# Antigen processing and presentation - Talpa occidentalis (Iberian mole)
KEGG pathway tod04612
Organism: Talpa occidentalis (Iberian mole) (Eukaryotes > Animals > Mammals > Eulipotyphla)
Class: Organismal Systems > Immune system

Interactions and regulation (reference wiring, genes placed by orthology):
IFNG activates PSME1 group (PSME1, PSME2, PSME3, 119241337 [PSME3]).
TNF activates PSME1 group.
TAPBP binds 119233314 [MHC1] group (119233314 [MHC1], 119258418 [MHC1], 119258434 [MHC1], 119258435 [MHC1], 119242843 [MHC1], 119242845 [MHC1], 119243231 [MHC1], 119251067 [MHC1], 119251071 [MHC1], 119251072 [MHC1], 119251075 [MHC1], 119251077 [MHC1], 119251117 [MHC1], 119251138 [MHC1], 119251165 [MHC1], 119251167 [MHC1], 119251183 [MHC1], 119251189 [MHC1], 119251196 [MHC1], 119251199 [MHC1], 119251208 [MHC1], 119251212 [MHC1], 119251215 [MHC1], 119251229 [MHC1], 119251240 [MHC1], 119251268 [MHC1], 119251270 [MHC1], 119251277 [MHC1], 119251278 [MHC1], 119251289 [MHC1], 119251297 [MHC1], 119251301 [MHC1], 119251308 [MHC1], 119251309 [MHC1], 119251319 [MHC1], 119251322 [MHC1], 119251332 [MHC1], 119251343 [MHC1], 119243833 [MHC1], 119251946 [MHC1], 119251966 [MHC1], 119251970 [MHC1], 119251974 [MHC1], 119251982 [MHC1], 119251983 [MHC1], 119251986 [MHC1], 119251987 [MHC1], 119251994 [MHC1], 119251995 [MHC1], 119251996 [MHC1], 119251998 [MHC1], 119252000 [MHC1], 119252001 [MHC1], 119252003 [MHC1], 119252004 [MHC1], 119252005 [MHC1], 119252018 [MHC1], 119252020 [MHC1], 119252022 [MHC1], 119252031 [MHC1], 119252033 [MHC1], 119252034 [MHC1], 119252037 [MHC1], 119252039 [MHC1], 119252040 [MHC1], 119252045 [MHC1], 119252048 [MHC1], 119252056 [MHC1], 119252057 [MHC1], 119252059 [MHC1], 119252060 [MHC1], 119252067 [MHC1], 119252069 [MHC1], 119252072 [MHC1], 119252075 [MHC1], 119252076 [MHC1], 119252098 [MHC1], 119252138 [MHC1], 119252140 [MHC1], 119252145 [MHC1], 119252149 [MHC1], 119252151 [MHC1], 119252154 [MHC1], 119252156 [MHC1], 119252157 [MHC1], 119252159 [MHC1], 119252162 [MHC1], 119252164 [MHC1], 119252165 [MHC1], 119252167 [MHC1], 119252170 [MHC1], 119252172 [MHC1], 119252178 [MHC1], 119252180 [MHC1], 119252182 [MHC1], 119252186 [MHC1], 119252187 [MHC1], 119252189 [MHC1], 119252191 [MHC1], 119236634 [MHC1], 119252311 [MHC1], 119253123 [MHC1], 119253126 [MHC1], 119253172 [MHC1], 119253179 [MHC1], 119253184 [MHC1], 119253185 [MHC1], 119253190 [MHC1], 119253192 [MHC1], 119253199 [MHC1], 119253215 [MHC1], 119253216 [MHC1], 119253231 [MHC1], 119253263 [MHC1], 119253903 [MHC1], 119253926 [MHC1], 119248584 [MHC1]) and TAP1 group (TAP1, TAP2, 119251981 [ABCB3], 119252147 [ABCB3]).
119233314 [MHC1] group changes state to 119233314 [MHC1] group.
119233314 [MHC1] group activates 119237836 [KLRD1] group (119237836 [KLRD1], 119254057 [KLRD1], 119247009 [KLRD1], 119247011 [KLRD1], 119247012 [KLRD1], 119247013 [KLRD1], 119247015 [KLRD1], 119247016 [KLRD1], 119247017 [KLRD1], 119247020 [KLRD1], 119247021 [KLRD1], 119247023 [KLRD1], 119248350 [KLRD1], 119248351 [KLRD1], 119258452 [KLRC1], 119250939 [KLRC1], 119237512 [KLRC1], 119246991 [KLRC1], 119246992 [KLRC1], 119246993 [KLRC1], 119246994 [KLRC1], 119246995 [KLRC1], 119246996 [KLRC1], 119246997 [KLRC1], 119246998 [KLRC1], 119246999 [KLRC1], 119247000 [KLRC1], 119247002 [KLRC1], 119247004 [KLRC1], 119247005 [KLRC1], 119247006 [KLRC1], 119247007 [KLRC1], 119240139 [KLRC1], 119247716 [KLRC1], 119247719 [KLRC1], 119247720 [KLRC1], 119248342 [KLRC1], 119248345 [KLRC1]).
CD8B/119259889 [CD8A]/119259890 [CD8A] binds 119233314 [MHC1] group.
LGMN activates CD74/119241446 [CD74].
CD74/119241446 [CD74] changes state to CD74/119241446 [CD74].
CTSB group (CTSB, CTSL, CTSS, 119240824 [CTSL]) activates CD74/119241446 [CD74].
119251395 [MHC2] group (119251395 [MHC2], 119252077 [MHC2], 119252079 [MHC2], 119252300 [MHC2], 119252301 [MHC2], 119252303 [MHC2], 119252305 [MHC2], 119252306 [MHC2], 119252307 [MHC2], 119252309 [MHC2], 119252310 [MHC2], 119252317 [MHC2], 119252318 [MHC2], 119252320 [MHC2], 119252323 [MHC2], 119252326 [MHC2], 119253063 [MHC2], 119253072 [MHC2], 119253280 [MHC2], 119253282 [MHC2]) activates CD74/119241446 [CD74].
CD4 binds 119251395 [MHC2] group.
CIITA activates RFX5/RFXANK/RFXAP, CREB1 and NFYA/NFYB/NFYC.
119251395 [MHC2] group changes state to 119251395 [MHC2] group.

PROBLEM DESCRIPTION - Among the entries above, the line containing "119251395 [MHC2] group (119251395", the line containing "CD4 binds 119251395 [MHC2] group.", and all lines between them are to be restated word for word; nothing else belongs in the reply.

RESULT FOR THIS TASK -
119251395 [MHC2] group (119251395 [MHC2], 119252077 [MHC2], 119252079 [MHC2], 119252300 [MHC2], 119252301 [MHC2], 119252303 [MHC2], 119252305 [MHC2], 119252306 [MHC2], 119252307 [MHC2], 119252309 [MHC2], 119252310 [MHC2], 119252317 [MHC2], 119252318 [MHC2], 119252320 [MHC2], 119252323 [MHC2], 119252326 [MHC2], 119253063 [MHC2], 119253072 [MHC2], 119253280 [MHC2], 119253282 [MHC2]) activates CD74/119241446 [CD74].
CD4 binds 119251395 [MHC2] group.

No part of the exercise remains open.